PROBLEM STATEMENT. The data below holds a line containing "Genes: YS1_RS0107490" and a line containing "Subsystem: Transport, extracellular"; please quote exactly those two lines and every line between them, and nothing else.

**** STUDY MATERIAL ****

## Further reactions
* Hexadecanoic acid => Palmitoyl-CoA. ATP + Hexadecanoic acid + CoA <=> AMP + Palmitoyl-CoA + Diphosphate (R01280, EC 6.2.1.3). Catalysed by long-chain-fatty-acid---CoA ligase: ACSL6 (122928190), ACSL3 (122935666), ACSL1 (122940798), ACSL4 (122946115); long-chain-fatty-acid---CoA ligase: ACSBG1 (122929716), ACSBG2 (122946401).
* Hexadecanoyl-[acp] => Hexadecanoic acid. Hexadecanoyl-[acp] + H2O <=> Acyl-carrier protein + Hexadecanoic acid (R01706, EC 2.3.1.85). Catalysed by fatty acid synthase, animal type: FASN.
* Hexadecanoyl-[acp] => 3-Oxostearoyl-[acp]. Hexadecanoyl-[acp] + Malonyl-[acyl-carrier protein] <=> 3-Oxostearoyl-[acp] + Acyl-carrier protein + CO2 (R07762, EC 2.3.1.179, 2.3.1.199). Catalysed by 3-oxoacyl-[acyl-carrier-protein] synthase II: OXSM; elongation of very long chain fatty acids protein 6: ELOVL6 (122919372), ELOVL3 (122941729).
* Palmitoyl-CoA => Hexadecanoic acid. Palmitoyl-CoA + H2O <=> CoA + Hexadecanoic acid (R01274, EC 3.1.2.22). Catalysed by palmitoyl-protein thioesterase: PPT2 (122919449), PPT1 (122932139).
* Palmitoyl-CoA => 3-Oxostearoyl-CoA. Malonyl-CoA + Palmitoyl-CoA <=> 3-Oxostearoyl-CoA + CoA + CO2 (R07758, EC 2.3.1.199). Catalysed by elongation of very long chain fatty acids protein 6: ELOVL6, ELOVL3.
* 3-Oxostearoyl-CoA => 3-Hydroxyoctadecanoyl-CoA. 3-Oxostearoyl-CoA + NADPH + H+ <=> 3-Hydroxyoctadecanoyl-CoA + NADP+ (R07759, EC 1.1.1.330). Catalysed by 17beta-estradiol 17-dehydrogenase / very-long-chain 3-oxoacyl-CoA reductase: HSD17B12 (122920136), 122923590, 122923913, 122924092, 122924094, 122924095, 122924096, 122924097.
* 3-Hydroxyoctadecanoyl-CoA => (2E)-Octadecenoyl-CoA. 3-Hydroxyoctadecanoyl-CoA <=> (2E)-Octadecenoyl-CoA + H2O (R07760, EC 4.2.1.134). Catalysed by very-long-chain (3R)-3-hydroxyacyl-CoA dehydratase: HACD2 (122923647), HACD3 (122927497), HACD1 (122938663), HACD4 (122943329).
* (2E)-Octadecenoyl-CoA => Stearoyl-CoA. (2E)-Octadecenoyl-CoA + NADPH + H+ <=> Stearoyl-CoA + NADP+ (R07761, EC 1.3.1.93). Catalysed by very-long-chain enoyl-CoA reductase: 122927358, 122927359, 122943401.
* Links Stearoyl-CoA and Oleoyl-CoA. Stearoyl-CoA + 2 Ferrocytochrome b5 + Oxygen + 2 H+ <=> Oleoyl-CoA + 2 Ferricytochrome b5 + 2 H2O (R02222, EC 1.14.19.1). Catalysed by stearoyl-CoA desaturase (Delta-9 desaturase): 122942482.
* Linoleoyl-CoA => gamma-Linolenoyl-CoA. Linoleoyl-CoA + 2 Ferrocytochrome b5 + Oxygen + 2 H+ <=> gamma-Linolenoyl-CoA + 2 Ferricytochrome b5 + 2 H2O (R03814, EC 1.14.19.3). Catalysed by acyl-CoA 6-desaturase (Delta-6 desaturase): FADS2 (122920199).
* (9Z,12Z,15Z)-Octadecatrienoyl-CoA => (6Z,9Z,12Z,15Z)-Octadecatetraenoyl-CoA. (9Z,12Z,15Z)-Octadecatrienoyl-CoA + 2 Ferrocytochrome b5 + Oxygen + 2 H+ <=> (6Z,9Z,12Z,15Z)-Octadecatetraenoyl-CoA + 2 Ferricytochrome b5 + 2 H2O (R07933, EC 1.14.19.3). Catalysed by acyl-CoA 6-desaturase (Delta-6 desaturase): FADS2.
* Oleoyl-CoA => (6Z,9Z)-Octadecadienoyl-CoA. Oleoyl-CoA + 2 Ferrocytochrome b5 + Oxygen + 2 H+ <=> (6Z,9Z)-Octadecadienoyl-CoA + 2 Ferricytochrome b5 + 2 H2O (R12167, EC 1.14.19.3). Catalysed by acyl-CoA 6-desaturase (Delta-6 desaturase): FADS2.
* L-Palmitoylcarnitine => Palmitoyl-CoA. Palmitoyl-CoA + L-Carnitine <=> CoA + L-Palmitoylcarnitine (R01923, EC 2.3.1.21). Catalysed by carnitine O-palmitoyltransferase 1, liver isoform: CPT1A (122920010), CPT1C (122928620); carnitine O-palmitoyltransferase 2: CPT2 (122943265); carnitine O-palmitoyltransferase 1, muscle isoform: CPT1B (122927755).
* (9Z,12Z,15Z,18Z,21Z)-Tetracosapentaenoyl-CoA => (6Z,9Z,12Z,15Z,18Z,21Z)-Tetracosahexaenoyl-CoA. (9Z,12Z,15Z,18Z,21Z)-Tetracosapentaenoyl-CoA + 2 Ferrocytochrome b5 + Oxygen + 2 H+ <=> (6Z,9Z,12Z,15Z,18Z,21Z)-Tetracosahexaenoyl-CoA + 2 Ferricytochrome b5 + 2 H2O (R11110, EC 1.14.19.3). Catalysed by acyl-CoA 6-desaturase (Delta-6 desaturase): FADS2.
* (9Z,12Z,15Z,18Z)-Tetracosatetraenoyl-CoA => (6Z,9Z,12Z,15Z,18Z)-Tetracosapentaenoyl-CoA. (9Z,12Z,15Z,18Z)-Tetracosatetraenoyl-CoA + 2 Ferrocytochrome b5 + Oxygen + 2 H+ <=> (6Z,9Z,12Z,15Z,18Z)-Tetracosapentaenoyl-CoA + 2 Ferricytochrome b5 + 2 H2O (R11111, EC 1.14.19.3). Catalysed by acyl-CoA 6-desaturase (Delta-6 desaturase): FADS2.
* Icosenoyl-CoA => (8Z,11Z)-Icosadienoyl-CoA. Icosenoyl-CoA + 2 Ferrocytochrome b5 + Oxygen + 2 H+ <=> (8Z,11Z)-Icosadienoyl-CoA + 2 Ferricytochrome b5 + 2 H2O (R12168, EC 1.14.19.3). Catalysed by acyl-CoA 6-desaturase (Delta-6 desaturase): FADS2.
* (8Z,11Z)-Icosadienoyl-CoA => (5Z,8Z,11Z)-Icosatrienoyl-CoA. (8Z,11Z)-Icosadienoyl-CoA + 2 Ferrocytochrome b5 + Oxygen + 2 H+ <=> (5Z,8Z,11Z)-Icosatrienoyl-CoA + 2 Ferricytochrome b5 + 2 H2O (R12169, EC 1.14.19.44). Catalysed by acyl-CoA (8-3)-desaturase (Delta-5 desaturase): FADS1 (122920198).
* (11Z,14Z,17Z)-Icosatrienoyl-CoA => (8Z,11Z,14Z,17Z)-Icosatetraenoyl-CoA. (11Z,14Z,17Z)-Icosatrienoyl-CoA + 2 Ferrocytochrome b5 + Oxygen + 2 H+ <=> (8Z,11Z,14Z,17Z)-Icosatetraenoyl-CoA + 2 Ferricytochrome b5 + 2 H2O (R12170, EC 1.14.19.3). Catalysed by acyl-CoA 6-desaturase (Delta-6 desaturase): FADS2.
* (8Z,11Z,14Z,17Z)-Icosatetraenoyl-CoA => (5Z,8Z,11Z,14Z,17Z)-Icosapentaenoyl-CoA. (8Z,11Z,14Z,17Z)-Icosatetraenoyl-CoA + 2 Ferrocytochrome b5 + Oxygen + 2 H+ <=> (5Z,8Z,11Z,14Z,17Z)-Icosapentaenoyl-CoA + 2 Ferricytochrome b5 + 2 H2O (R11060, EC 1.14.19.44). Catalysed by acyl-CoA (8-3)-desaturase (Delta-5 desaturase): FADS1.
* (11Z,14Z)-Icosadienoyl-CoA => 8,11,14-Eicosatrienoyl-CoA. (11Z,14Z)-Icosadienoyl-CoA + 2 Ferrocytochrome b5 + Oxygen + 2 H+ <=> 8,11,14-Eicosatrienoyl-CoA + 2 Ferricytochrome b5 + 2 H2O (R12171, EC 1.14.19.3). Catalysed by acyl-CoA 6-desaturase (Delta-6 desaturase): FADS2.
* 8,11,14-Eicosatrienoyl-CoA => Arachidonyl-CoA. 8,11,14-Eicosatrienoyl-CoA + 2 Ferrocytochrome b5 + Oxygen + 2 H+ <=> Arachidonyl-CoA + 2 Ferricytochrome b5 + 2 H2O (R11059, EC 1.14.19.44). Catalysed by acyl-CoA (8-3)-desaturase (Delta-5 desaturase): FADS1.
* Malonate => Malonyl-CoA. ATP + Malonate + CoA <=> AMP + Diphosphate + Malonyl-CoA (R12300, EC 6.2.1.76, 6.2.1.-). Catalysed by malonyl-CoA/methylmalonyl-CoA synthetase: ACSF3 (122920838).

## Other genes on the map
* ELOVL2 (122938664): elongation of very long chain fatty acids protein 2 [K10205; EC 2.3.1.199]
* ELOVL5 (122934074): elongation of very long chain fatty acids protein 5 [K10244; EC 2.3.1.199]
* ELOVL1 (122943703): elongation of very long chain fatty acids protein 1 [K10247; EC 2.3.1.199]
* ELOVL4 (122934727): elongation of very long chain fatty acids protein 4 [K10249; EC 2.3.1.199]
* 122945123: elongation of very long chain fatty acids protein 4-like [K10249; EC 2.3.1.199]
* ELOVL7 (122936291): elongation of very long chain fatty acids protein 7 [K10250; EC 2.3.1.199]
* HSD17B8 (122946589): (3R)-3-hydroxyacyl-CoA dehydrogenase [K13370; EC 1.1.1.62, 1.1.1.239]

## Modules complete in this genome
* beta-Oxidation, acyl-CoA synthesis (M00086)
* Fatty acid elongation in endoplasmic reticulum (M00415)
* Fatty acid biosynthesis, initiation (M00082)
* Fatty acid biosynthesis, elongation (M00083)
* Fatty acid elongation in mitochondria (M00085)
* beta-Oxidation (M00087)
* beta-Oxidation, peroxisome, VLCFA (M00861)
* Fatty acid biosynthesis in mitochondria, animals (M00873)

****
**** STUDY MATERIAL ****

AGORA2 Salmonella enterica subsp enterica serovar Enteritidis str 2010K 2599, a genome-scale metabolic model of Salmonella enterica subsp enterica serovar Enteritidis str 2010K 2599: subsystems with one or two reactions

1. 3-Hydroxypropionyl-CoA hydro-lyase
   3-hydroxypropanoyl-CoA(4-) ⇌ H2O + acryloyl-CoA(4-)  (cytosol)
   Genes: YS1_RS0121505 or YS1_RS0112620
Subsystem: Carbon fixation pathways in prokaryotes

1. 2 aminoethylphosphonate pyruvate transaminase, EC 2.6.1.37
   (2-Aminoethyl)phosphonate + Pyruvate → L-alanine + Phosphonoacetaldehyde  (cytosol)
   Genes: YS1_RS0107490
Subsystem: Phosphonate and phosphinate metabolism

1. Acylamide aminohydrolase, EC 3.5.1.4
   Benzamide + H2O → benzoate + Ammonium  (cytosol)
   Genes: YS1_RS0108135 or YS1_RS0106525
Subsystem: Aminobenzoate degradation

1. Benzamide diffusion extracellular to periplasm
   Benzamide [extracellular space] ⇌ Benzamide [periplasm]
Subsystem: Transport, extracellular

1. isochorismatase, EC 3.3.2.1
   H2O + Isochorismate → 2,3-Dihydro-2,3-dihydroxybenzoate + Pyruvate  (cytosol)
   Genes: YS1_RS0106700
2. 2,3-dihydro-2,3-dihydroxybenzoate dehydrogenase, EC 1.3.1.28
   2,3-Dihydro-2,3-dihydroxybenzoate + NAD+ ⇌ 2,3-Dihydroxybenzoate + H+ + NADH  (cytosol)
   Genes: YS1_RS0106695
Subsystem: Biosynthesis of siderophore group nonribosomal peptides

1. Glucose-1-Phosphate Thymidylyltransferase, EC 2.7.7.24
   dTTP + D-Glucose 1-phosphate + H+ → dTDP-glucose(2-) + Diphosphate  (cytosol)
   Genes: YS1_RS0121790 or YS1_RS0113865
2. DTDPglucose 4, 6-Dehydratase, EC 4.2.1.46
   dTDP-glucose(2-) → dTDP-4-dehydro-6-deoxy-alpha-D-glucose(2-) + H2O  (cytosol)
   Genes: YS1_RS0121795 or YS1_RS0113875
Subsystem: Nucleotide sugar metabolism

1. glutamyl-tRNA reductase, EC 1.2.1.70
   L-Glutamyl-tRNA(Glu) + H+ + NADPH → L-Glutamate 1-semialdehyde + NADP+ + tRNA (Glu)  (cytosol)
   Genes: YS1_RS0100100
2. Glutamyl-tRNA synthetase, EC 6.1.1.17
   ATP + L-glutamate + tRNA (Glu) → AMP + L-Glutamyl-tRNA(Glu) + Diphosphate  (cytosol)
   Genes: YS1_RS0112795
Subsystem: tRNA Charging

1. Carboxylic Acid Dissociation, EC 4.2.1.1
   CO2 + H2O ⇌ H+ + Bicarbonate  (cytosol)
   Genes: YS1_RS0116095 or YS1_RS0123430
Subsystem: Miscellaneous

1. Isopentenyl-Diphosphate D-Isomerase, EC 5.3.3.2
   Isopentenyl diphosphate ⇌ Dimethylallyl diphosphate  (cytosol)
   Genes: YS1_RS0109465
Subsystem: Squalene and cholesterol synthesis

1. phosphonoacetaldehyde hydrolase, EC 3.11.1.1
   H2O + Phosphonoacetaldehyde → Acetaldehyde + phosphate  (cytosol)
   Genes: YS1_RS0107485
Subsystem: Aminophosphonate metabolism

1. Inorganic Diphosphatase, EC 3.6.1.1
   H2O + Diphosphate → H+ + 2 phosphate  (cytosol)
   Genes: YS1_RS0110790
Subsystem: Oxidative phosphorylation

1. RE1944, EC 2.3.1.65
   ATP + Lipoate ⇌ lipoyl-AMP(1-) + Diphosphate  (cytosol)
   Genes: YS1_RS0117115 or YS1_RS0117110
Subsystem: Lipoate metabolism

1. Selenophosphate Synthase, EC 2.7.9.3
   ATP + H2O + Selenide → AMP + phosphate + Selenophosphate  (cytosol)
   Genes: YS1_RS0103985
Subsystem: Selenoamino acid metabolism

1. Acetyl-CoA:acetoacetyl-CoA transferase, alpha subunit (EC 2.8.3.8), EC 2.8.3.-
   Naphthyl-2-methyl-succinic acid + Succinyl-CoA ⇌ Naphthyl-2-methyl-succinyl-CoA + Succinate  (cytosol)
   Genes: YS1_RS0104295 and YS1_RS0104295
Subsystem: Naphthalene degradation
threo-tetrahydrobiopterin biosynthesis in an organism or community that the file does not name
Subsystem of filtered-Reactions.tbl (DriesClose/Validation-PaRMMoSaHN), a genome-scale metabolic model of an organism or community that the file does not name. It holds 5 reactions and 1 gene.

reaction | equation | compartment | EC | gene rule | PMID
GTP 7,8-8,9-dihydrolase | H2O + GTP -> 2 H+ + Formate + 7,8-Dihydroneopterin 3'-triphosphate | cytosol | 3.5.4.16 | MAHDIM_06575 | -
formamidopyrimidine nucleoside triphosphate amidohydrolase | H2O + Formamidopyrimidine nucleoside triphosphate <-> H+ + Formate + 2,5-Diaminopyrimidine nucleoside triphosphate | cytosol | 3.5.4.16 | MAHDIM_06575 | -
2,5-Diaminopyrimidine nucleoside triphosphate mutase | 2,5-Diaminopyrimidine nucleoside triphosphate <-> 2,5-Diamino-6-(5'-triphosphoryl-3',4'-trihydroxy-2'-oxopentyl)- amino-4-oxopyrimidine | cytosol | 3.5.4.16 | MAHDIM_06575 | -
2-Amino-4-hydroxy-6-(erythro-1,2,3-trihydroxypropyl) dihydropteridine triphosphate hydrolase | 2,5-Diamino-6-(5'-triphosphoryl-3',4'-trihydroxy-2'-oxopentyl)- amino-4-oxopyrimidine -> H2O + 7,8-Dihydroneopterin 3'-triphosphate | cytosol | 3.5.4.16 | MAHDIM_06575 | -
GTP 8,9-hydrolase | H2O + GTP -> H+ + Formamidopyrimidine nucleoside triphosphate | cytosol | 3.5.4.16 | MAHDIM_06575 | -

****

SOLVED EXERCISE.
   Genes: YS1_RS0107490
Subsystem: Phosphonate and phosphinate metabolism

1. Acylamide aminohydrolase, EC 3.5.1.4
   Benzamide + H2O → benzoate + Ammonium  (cytosol)
   Genes: YS1_RS0108135 or YS1_RS0106525
Subsystem: Aminobenzoate degradation

1. Benzamide diffusion extracellular to periplasm
   Benzamide [extracellular space] ⇌ Benzamide [periplasm]
Subsystem: Transport, extracellular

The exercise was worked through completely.